[Extracted records]
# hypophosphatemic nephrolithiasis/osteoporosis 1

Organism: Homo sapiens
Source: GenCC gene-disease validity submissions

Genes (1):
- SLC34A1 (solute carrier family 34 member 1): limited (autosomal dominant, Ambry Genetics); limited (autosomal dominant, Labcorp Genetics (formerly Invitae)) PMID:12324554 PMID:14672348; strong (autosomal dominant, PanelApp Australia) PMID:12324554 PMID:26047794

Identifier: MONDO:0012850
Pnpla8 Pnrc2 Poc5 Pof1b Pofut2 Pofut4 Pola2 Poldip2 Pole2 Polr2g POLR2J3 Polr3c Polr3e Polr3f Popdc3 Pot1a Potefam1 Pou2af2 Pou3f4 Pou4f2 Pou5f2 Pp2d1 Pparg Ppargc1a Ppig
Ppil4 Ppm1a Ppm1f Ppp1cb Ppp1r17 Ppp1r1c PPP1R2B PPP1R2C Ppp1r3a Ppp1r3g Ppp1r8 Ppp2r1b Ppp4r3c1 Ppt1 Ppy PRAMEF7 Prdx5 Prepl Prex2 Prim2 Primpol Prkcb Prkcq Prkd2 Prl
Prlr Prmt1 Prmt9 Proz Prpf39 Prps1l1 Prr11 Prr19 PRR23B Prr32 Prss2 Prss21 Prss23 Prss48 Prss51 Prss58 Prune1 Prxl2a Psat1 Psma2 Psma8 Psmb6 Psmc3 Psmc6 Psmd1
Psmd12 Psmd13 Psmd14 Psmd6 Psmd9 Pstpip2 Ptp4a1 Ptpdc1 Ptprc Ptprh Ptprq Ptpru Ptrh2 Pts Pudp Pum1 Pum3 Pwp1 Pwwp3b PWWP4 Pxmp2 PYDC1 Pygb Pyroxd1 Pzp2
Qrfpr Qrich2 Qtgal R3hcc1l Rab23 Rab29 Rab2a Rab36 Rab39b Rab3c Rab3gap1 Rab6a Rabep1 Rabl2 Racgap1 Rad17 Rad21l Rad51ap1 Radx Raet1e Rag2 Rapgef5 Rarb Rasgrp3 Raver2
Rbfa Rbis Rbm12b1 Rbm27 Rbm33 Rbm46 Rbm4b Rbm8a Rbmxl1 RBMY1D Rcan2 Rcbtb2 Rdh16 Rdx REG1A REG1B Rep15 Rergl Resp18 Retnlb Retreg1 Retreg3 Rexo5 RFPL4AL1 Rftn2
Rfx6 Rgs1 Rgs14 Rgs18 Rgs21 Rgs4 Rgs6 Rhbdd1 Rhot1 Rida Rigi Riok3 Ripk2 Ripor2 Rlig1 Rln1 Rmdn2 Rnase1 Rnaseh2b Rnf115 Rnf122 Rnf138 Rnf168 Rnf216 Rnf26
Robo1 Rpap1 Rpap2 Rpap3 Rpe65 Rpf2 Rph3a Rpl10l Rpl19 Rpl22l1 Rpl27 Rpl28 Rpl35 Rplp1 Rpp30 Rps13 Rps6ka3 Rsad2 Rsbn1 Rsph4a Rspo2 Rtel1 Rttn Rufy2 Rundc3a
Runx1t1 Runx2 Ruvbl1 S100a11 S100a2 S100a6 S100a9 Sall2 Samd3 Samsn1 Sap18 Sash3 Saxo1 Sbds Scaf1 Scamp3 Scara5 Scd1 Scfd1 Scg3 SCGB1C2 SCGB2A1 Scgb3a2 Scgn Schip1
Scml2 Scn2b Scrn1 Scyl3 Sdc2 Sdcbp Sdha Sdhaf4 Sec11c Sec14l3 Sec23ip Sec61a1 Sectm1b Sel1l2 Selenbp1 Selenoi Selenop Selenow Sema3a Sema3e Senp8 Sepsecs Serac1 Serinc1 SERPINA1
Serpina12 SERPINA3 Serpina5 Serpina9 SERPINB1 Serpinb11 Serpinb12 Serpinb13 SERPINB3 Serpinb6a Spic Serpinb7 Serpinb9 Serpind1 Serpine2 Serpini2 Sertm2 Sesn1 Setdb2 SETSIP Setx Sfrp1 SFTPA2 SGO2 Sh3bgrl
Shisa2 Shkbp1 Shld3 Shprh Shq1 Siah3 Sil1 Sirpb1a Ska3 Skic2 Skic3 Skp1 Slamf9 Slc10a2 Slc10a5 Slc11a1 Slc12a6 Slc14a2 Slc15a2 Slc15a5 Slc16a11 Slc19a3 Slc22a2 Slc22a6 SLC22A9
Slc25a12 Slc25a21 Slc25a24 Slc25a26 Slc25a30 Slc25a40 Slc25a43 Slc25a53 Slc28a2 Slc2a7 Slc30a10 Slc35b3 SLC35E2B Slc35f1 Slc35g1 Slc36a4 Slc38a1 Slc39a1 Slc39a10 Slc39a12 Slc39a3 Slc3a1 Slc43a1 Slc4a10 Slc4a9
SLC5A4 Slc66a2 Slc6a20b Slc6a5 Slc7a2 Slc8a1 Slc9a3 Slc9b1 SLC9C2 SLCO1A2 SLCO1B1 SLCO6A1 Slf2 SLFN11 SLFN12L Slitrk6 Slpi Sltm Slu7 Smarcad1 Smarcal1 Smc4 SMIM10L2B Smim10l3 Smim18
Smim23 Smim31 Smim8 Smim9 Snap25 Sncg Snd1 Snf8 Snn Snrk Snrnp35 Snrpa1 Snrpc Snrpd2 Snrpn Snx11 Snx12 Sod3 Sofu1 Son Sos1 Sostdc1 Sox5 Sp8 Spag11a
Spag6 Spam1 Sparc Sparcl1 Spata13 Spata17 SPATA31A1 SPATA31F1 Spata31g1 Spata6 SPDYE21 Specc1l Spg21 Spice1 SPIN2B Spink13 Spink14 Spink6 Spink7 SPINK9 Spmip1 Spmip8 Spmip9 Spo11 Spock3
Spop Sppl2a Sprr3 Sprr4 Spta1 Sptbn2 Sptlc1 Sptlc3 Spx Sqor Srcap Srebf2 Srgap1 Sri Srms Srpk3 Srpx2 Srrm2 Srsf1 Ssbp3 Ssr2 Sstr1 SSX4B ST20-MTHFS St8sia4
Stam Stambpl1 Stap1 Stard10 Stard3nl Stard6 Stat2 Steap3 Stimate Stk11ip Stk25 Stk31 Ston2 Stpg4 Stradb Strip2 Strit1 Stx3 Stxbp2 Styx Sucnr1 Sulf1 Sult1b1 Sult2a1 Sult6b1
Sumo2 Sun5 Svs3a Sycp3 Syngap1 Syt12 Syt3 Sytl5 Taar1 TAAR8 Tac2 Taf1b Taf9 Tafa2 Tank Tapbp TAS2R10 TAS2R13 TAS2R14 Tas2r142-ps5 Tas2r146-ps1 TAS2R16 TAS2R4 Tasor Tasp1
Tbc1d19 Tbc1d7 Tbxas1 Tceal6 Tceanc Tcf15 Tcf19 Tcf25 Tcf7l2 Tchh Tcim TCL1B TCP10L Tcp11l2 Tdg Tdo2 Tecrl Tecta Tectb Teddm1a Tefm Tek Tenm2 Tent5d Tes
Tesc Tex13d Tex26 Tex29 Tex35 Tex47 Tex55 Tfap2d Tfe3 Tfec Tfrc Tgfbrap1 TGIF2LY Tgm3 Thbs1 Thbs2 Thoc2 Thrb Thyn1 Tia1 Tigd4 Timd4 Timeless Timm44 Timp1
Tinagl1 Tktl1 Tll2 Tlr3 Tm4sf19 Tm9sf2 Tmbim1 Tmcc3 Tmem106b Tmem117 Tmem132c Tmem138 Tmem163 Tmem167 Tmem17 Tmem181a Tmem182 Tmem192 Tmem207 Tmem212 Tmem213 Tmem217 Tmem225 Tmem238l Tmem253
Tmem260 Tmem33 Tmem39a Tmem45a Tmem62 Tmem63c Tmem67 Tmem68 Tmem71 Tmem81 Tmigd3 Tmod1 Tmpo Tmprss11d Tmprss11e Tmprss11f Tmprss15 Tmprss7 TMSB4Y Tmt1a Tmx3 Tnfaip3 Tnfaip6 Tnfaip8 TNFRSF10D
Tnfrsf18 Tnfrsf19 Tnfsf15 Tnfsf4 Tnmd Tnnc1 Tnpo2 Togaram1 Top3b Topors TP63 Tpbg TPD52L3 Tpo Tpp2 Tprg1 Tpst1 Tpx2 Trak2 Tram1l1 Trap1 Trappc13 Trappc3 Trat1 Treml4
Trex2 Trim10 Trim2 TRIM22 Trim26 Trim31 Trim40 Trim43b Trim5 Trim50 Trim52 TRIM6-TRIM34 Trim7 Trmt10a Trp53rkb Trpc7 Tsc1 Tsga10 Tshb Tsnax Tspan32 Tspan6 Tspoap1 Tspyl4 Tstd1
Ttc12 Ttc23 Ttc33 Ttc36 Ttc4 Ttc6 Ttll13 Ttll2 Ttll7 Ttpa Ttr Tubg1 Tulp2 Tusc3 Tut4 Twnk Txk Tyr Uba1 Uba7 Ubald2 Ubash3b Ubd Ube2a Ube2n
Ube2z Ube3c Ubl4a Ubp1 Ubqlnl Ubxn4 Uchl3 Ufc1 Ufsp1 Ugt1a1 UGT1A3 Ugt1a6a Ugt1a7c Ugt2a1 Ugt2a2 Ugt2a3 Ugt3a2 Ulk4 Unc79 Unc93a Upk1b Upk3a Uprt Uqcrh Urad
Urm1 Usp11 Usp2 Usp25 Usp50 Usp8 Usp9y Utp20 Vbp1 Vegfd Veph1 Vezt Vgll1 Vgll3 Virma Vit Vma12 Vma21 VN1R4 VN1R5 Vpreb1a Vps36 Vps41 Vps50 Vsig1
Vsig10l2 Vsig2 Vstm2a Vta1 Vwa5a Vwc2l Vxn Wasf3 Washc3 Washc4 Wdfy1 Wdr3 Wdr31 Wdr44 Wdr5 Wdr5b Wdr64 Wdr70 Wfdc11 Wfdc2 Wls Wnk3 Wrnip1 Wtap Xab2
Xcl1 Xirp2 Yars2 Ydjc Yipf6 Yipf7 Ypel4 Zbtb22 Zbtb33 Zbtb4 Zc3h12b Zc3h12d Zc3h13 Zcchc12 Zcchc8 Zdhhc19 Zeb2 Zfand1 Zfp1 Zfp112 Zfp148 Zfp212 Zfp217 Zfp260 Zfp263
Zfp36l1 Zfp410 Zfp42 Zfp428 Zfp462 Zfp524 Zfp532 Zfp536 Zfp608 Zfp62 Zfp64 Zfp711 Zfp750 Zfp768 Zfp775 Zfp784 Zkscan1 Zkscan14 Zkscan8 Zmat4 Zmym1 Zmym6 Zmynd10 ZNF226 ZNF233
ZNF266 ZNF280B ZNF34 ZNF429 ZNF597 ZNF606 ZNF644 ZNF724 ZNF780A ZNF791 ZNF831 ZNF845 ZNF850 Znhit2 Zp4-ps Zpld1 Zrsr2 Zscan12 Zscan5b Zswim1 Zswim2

- Assignment: From the line that has "Tmem260 Tmem33 Tmem39a" through the line that has "Ttc12 Ttc23 Ttc33", copy every line exactly as it appears above, and leave out all others.

- Answer box:
Tmem260 Tmem33 Tmem39a Tmem45a Tmem62 Tmem63c Tmem67 Tmem68 Tmem71 Tmem81 Tmigd3 Tmod1 Tmpo Tmprss11d Tmprss11e Tmprss11f Tmprss15 Tmprss7 TMSB4Y Tmt1a Tmx3 Tnfaip3 Tnfaip6 Tnfaip8 TNFRSF10D
Tnfrsf18 Tnfrsf19 Tnfsf15 Tnfsf4 Tnmd Tnnc1 Tnpo2 Togaram1 Top3b Topors TP63 Tpbg TPD52L3 Tpo Tpp2 Tprg1 Tpst1 Tpx2 Trak2 Tram1l1 Trap1 Trappc13 Trappc3 Trat1 Treml4
Trex2 Trim10 Trim2 TRIM22 Trim26 Trim31 Trim40 Trim43b Trim5 Trim50 Trim52 TRIM6-TRIM34 Trim7 Trmt10a Trp53rkb Trpc7 Tsc1 Tsga10 Tshb Tsnax Tspan32 Tspan6 Tspoap1 Tspyl4 Tstd1
Ttc12 Ttc23 Ttc33 Ttc36 Ttc4 Ttc6 Ttll13 Ttll2 Ttll7 Ttpa Ttr Tubg1 Tulp2 Tusc3 Tut4 Twnk Txk Tyr Uba1 Uba7 Ubald2 Ubash3b Ubd Ube2a Ube2n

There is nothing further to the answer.